Saved data entries

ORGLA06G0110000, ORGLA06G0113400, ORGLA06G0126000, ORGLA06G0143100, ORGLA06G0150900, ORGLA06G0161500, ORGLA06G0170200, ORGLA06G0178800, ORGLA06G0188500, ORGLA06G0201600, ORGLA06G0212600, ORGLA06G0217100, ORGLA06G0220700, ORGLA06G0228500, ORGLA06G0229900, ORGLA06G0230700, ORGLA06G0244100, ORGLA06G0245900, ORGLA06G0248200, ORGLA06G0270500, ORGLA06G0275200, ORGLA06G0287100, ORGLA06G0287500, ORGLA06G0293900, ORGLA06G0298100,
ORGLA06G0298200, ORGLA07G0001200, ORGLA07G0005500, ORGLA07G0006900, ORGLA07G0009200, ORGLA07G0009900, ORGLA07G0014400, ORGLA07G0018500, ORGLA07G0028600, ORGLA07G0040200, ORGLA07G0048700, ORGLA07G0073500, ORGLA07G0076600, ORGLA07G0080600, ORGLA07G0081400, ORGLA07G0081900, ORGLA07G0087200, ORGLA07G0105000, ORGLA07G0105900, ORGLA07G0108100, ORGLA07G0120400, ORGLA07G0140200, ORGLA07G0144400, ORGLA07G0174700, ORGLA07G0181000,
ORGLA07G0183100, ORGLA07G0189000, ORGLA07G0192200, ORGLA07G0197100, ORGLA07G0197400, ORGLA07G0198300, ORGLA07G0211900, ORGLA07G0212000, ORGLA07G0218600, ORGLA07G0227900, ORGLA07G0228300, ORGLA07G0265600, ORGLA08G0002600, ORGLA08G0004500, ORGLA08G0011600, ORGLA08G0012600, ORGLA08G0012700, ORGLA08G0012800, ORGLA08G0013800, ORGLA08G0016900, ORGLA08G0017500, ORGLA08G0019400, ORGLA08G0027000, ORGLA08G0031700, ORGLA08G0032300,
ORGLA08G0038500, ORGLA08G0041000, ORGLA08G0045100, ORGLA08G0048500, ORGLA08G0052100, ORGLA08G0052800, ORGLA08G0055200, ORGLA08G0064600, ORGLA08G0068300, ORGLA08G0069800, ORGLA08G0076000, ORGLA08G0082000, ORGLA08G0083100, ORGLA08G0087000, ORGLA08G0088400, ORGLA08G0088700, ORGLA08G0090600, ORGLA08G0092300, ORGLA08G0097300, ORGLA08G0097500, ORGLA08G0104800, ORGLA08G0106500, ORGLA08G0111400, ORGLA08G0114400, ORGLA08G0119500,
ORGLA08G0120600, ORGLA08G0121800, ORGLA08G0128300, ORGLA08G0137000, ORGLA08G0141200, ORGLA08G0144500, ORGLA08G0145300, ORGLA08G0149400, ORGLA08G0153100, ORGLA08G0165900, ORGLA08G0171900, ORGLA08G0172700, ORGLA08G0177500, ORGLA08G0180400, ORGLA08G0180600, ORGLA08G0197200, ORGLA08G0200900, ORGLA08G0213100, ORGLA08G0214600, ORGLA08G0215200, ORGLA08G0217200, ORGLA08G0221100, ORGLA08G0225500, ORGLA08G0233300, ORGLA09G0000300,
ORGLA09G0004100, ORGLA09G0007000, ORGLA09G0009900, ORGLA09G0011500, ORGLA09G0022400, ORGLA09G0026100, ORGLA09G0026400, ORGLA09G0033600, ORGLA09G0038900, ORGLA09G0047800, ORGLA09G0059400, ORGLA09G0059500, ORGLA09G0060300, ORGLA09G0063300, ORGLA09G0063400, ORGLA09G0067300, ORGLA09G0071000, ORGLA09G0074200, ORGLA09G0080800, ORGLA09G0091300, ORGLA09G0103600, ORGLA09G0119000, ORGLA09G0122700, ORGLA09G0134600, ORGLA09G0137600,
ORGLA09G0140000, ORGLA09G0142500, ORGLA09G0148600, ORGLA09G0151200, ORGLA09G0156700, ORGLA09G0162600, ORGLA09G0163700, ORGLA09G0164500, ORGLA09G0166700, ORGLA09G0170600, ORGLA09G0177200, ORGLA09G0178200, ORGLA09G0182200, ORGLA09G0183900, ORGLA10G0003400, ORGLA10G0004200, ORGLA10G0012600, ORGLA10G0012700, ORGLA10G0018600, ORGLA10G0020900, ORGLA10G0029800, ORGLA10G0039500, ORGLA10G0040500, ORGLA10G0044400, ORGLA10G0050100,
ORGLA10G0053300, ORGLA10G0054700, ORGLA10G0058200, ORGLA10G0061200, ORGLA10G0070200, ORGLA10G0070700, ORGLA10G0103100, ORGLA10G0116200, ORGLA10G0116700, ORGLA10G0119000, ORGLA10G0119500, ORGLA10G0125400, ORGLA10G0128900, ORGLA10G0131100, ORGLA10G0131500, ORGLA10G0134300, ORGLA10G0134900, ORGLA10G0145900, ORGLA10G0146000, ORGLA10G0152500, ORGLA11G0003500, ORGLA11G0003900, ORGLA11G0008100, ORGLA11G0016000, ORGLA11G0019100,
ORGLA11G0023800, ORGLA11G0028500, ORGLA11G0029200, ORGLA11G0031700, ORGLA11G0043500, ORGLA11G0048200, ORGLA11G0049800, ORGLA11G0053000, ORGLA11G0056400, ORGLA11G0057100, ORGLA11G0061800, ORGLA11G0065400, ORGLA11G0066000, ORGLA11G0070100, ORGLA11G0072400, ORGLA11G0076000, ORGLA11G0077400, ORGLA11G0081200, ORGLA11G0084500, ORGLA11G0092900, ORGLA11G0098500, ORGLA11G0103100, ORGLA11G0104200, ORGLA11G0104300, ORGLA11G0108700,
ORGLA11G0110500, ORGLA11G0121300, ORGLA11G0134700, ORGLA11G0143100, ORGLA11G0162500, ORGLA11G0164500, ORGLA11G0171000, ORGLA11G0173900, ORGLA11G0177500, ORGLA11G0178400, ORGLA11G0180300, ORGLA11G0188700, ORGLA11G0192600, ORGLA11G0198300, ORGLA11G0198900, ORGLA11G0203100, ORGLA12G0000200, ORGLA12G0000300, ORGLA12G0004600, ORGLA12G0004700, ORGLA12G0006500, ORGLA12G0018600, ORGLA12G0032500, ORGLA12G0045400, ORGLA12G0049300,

==

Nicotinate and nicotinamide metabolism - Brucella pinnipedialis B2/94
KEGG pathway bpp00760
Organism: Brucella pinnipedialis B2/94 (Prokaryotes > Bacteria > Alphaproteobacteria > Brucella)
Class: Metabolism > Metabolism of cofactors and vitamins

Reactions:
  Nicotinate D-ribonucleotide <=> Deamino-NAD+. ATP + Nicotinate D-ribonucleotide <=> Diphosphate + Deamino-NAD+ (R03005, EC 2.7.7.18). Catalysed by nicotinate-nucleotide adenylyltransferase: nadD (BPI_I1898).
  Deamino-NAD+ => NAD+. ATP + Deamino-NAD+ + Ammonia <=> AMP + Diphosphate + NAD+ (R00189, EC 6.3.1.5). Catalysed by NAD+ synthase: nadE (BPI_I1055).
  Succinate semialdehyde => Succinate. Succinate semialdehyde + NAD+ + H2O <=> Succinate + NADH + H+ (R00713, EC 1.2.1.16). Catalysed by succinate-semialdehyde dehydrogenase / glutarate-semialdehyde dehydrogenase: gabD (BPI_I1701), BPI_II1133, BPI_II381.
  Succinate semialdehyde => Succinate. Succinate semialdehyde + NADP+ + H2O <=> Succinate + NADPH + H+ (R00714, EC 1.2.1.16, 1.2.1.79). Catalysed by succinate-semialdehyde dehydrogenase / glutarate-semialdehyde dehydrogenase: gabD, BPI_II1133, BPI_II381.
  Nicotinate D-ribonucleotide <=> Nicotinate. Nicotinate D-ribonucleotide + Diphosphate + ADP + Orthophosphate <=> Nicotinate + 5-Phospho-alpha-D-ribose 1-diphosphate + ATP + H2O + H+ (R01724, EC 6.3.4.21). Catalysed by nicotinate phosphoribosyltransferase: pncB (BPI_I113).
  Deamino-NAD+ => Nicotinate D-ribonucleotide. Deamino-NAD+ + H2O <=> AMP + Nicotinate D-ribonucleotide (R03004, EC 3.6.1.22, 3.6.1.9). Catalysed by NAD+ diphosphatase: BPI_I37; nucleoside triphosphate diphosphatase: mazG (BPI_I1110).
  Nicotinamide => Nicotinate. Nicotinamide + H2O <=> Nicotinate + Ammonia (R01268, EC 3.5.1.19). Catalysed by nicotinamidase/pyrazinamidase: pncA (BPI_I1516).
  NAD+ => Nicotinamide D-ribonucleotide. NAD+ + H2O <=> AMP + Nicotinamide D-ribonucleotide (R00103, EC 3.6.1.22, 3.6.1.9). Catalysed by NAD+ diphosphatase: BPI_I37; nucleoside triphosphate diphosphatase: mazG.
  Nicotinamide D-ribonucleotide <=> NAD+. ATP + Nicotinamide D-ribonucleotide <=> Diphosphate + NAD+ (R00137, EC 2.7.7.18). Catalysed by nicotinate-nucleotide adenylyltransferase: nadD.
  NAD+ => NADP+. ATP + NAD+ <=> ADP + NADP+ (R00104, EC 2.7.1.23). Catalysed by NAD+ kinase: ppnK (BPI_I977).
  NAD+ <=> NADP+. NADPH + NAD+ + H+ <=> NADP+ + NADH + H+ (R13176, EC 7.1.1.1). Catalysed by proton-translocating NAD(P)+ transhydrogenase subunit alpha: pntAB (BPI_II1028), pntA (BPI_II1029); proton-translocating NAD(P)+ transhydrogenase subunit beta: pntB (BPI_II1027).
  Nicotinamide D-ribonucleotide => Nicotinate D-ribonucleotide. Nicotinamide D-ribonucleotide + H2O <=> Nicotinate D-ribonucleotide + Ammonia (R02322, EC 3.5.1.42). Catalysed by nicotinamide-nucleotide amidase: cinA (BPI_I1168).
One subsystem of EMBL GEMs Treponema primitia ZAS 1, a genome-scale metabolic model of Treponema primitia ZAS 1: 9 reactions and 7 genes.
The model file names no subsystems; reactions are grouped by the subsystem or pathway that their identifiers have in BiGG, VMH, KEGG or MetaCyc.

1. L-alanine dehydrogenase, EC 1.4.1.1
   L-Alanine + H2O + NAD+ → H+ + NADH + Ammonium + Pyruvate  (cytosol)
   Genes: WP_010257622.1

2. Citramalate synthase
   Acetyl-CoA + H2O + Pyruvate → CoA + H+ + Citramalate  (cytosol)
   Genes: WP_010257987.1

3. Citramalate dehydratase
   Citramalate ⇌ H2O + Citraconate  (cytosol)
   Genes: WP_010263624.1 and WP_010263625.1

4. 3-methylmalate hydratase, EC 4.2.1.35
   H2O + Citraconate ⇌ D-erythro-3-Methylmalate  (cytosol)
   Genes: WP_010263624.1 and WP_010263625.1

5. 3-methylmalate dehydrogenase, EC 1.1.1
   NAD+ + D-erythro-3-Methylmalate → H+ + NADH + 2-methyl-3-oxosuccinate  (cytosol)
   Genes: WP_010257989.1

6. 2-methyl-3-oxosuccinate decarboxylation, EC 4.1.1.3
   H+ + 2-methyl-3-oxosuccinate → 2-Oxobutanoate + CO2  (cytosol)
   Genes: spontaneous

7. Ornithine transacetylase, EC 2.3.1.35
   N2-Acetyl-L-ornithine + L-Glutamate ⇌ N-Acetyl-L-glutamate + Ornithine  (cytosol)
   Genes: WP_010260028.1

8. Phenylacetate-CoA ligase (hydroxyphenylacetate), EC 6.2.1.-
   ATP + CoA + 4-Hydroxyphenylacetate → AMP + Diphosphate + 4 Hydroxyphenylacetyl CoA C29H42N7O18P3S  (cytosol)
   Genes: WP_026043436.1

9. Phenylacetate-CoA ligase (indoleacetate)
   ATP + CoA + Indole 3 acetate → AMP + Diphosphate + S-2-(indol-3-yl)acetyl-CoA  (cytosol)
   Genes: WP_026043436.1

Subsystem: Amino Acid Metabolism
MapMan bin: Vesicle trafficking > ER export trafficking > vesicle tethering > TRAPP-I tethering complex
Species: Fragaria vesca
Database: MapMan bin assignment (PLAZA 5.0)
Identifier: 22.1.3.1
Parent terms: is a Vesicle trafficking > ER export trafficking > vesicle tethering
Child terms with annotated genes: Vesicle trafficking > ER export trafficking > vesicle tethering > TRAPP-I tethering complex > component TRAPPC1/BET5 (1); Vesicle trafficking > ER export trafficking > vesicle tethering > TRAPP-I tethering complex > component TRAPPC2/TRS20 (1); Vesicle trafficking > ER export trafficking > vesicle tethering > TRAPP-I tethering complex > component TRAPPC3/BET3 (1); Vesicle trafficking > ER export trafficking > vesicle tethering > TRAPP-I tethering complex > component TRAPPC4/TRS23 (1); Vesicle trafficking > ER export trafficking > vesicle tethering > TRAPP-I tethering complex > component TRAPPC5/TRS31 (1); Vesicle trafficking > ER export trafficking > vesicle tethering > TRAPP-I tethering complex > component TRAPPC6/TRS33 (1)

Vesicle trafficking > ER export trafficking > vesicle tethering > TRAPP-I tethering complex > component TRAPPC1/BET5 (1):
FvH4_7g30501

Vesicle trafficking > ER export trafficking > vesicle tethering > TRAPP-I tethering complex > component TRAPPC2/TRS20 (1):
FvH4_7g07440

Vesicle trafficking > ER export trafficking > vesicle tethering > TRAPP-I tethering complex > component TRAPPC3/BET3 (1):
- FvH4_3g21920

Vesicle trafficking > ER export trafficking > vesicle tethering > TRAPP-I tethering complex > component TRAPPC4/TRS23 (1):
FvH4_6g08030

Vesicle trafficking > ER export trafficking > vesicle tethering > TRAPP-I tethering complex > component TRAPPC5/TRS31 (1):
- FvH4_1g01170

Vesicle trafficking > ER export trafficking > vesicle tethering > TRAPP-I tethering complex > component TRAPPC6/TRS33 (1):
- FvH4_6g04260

==

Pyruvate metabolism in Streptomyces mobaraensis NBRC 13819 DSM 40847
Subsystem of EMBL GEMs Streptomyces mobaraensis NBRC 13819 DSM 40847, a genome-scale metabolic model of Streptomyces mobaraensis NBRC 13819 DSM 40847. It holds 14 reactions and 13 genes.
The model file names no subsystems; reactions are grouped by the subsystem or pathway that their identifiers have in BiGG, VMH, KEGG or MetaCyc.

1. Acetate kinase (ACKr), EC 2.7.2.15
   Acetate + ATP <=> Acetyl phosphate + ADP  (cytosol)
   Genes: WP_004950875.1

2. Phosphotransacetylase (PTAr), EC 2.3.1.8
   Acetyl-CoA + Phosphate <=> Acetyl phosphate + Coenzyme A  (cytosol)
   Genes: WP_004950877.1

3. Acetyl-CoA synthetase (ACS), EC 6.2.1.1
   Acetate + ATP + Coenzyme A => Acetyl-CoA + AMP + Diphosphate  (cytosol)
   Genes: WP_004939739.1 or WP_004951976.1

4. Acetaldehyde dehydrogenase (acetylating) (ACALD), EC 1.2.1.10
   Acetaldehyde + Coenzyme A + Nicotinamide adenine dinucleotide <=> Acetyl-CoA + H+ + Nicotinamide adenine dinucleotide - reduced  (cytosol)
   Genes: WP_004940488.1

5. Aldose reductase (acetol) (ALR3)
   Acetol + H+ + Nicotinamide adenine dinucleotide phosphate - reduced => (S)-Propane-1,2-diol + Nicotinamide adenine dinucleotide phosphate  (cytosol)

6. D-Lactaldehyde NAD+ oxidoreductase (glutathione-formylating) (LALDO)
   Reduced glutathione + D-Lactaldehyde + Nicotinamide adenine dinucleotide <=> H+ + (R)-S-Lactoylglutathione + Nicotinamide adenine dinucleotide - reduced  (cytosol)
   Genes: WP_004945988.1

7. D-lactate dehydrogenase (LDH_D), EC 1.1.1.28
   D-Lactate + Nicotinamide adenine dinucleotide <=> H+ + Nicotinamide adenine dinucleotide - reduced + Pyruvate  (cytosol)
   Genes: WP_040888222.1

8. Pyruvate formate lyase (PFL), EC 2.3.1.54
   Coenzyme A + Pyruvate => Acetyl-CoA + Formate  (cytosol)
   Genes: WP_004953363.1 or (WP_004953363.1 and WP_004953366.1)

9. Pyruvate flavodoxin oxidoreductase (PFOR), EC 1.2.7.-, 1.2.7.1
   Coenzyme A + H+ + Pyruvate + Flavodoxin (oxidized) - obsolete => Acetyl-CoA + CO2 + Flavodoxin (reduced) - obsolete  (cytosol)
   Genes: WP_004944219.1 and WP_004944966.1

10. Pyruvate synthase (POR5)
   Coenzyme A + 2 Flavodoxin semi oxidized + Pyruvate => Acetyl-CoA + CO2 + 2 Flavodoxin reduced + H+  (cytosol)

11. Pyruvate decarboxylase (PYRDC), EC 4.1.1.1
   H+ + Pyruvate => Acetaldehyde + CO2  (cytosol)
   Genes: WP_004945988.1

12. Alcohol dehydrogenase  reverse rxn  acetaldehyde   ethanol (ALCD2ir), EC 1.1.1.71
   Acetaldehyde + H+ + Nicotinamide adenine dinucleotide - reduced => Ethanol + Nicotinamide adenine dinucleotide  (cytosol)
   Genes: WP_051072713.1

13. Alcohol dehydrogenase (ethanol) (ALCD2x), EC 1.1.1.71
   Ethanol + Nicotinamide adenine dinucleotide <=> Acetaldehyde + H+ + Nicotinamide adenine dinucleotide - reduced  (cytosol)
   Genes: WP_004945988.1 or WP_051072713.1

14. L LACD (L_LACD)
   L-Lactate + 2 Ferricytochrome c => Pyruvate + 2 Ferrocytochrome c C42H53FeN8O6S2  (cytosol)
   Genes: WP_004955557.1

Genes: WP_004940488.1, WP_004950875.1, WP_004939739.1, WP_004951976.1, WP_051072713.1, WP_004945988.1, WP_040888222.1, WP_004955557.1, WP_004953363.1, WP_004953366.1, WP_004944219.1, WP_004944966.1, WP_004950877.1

WHAT IS REQUIRED> There is a run of lines above from the one with "Acetyl-CoA + H2O" to the one with "Parent terms: is"; print exactly that run, both ends included, and nothing else.

RESPONSE TO THE EXERCISE>
   Acetyl-CoA + H2O + Pyruvate → CoA + H+ + Citramalate  (cytosol)
   Genes: WP_010257987.1

3. Citramalate dehydratase
   Citramalate ⇌ H2O + Citraconate  (cytosol)
   Genes: WP_010263624.1 and WP_010263625.1

4. 3-methylmalate hydratase, EC 4.2.1.35
   H2O + Citraconate ⇌ D-erythro-3-Methylmalate  (cytosol)
   Genes: WP_010263624.1 and WP_010263625.1

5. 3-methylmalate dehydrogenase, EC 1.1.1
   NAD+ + D-erythro-3-Methylmalate → H+ + NADH + 2-methyl-3-oxosuccinate  (cytosol)
   Genes: WP_010257989.1

6. 2-methyl-3-oxosuccinate decarboxylation, EC 4.1.1.3
   H+ + 2-methyl-3-oxosuccinate → 2-Oxobutanoate + CO2  (cytosol)
   Genes: spontaneous

7. Ornithine transacetylase, EC 2.3.1.35
   N2-Acetyl-L-ornithine + L-Glutamate ⇌ N-Acetyl-L-glutamate + Ornithine  (cytosol)
   Genes: WP_010260028.1

8. Phenylacetate-CoA ligase (hydroxyphenylacetate), EC 6.2.1.-
   ATP + CoA + 4-Hydroxyphenylacetate → AMP + Diphosphate + 4 Hydroxyphenylacetyl CoA C29H42N7O18P3S  (cytosol)
   Genes: WP_026043436.1

9. Phenylacetate-CoA ligase (indoleacetate)
   ATP + CoA + Indole 3 acetate → AMP + Diphosphate + S-2-(indol-3-yl)acetyl-CoA  (cytosol)
   Genes: WP_026043436.1

Subsystem: Amino Acid Metabolism
MapMan bin: Vesicle trafficking > ER export trafficking > vesicle tethering > TRAPP-I tethering complex
Species: Fragaria vesca
Database: MapMan bin assignment (PLAZA 5.0)
Identifier: 22.1.3.1
Parent terms: is a Vesicle trafficking > ER export trafficking > vesicle tethering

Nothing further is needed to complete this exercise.